In September 2005 Amman Imman founder and Executive Director Ariane Kirtley began her work in the pastoral region of the Azawak, Niger as a Fulbright Scholar conducting public health research. There, she witnessed children traveling up to 30 miles a day searching for water, often in vain. She met with families who had spent their life resources hand digging over 300 feet into the ground, yet never reaching water despite the many years of labor. She spoke with fathers who had lost their traditional way of life as herders because the rainfall had dwindled from five months to one month annually in just a decade, all of whose animals had perished from thirst and hunger. Her research indicated that among the region’s 500,000 inhabitants one out of two children die before the age of five, mostly due to dehydration and water-related illnesses.

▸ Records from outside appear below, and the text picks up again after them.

One subsystem of AGORA2 Staphylococcus epidermidis VCU071, a genome-scale metabolic model of Staphylococcus epidermidis VCU071, version 2.01: 7 reactions and 14 genes.

1. 2-Hydroxy-3-oxoadipate glyoxylate-lyase (carboxylating)
   2-Hydroxy-3-oxoadipate + CO2 <-> 2-Oxoglutarate + glyoxylate + H+  (cytosol)
   Genes: SEVCU071_RS05420

2. glu-L[c]:ferredoxin oxidoreductase (transaminating), EC 1.4.7.1
   Oxidized ferredoxin + 2 L-glutamate <-> 2-Oxoglutarate + Reduced ferredoxin + L-glutamine  (cytosol)
   Genes: 904325.3.2206_5.peg
   MetaNetX MNXR35431

3. Glyoxylate Oxidase
   glyoxylate + H2O + NAD+ -> 2 H+ + NADH + oxalate(2-)  (cytosol)
   Genes: WP_002468098.1 or SEVCU071_RS01535 or WP_002474777.1 or WP_002474841.1 or SEVCU071_RS04695 or WP_002474625.1
   MetaNetX MNXR100304

4. Glycolate dehydrogenase (NAD), EC 1.1.1.26
   glyoxylate + H+ + NADH -> glycolate + NAD+  (cytosol)
   Genes: ((SEVCU071_RS03490 or SEVCU071_RS03690) and (SEVCU071_RS03690 or SEVCU071_RS03490)) or (SEVCU071_RS03690 or SEVCU071_RS03490)
   MetaNetX MNXR2759

5. Glycolate Dehydrogenase (NADP), EC 1.1.1.79
   glyoxylate + H+ + NADPH -> glycolate + NADP+  (cytosol)
   Genes: (SEVCU071_RS03490 or SEVCU071_RS03690) and (SEVCU071_RS03490 or SEVCU071_RS03690)
   Rhea 10995; KEGG R00465; MetaNetX MNXR100332

6. Formate Dehydrogenase, EC 1.2.1.2
   Formate + NAD+ -> CO2 + NADH  (cytosol)
   Genes: SEVCU071_RS06505
   Rhea 15988; KEGG R00519; MetaNetX MNXR99475

7. Phosphoglycolate Phosphatase, EC 3.1.3.18
   2-phosphonatoglycolate(3-) + H2O -> glycolate + phosphate  (cytosol)
   Genes: EQW00_RS11025 or SEVCU071_RS09230 or SEVCU071_RS02605
   MetaNetX MNXR4193

Genes: SEVCU071_RS05420, SEVCU071_RS06505, 904325.3.2206_5.peg, WP_002468098.1, SEVCU071_RS01535, WP_002474777.1, WP_002474841.1, SEVCU071_RS04695, WP_002474625.1, SEVCU071_RS03490, SEVCU071_RS03690, EQW00_RS11025, SEVCU071_RS09230, SEVCU071_RS02605

Subsystem: Glyoxylate and dicarboxylate metabolism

Perhaps even more alarming than their distressing living conditions, the communities of the Azawak were receiving little or no assistance from the rest of the world to help them adapt and survive. Yet to Ariane, their need was so simple and obvious: every mother, father, child, and local government official she talked with asked for her help in bringing water to their land. Seeing this as the responsibility of experienced development organizations, she set out to bring the plight of the Azawak to their attention and to request their assistance.
The organizations she pursued did not respond favorably. Ariane heard excuses for not working in the region. It was too poor. There was no infrastructure. At the same time, Ariane had a profound and moving experience: there were several new deaths within her new community of friends due to the encroaching dry season and the profound lack of water. Yet, there was water in a huge aquifer just beneath her feet, plenty of it - and it was pure and sweet water. But there was a major obstacle, the water source lay at a minimum depth of 600 feet and it was not just under the sand – there was also solid African bedrock to drill through. Undaunted, Ariane was determined to bring water to these great and ancient people. But not only would it take money, it would also require the courage and skill know-how of many different people. So, with the untiring help and encouragement of loved ones --primarily Ariane’s father, Michael Kirtley; husband, Denis Gontero; and dear friend, Dennis Hamilton – Amman Imman : Water is Life was founded in February 2006. Upon hearing of the Azawak’s beauty and calamity, Reverend Janet Cornelius provided seed money for Amman Imman to begin operations drilling water wells in the Azawak.
Amman Imman’s Origins as a program of the Friendship Caravan
For the first four years of existence, Amman Imman: Water is Life operated as the humanitarian program of the American 501c3, The Friendship Caravan. In this short time, Amman Imman established flourishing operations in America and in Niger.
Program Amman Imman’s first successful
project was to construct a water bearing borehole for 25,000 people and
animals in the village of Tangarwashane. The organization also the
instigated getting the borehole of Tchinwagari built. After
construction of these wells, program personnel provided extensive follow
up and guidance in order to ascertain proper management and sustainability
of the boreholes.
In the United States, Amman Imman
established administrative, fundraising, and awareness-raising
structures while operating as a program of the Friendship
Caravan. The program grew to have its own office and small
staff, as well as a blossoming service learning program entitled Wells of
Love, directed by Amman Imman’s current Associate Director, Debra
Amman Imman: Water is Life Today and its Vision for the Future
As Amman Imman: Water is Life has
proceeded to bring water and hope to the Azawak of West Africa, the
organization’s vision has blossomed. We plan on creating fifty or
more “Oases of Life” across the Azawak. Life there begins and ends
with water or the lack thereof. With Amman Imman’s construction of
water-bearing boreholes all other forms of development can sprout (such as
schools, health clinics, opportunities for commerce, appropriate
agricultural and livestock technologies and environmental protection
programs). Furthermore, through the provision of sustainable and permanent
water sources, Amman Imman will continue saving thousands of
lives and providing hope to the half-million people of the Azawak
region. Once Amman Imman is successful in planting firmly rooted
oases of life throughout the Azawak, it will seek out other abandoned and
extremely vulnerable populations of the world to help establish stability,
life, and hope in these communities.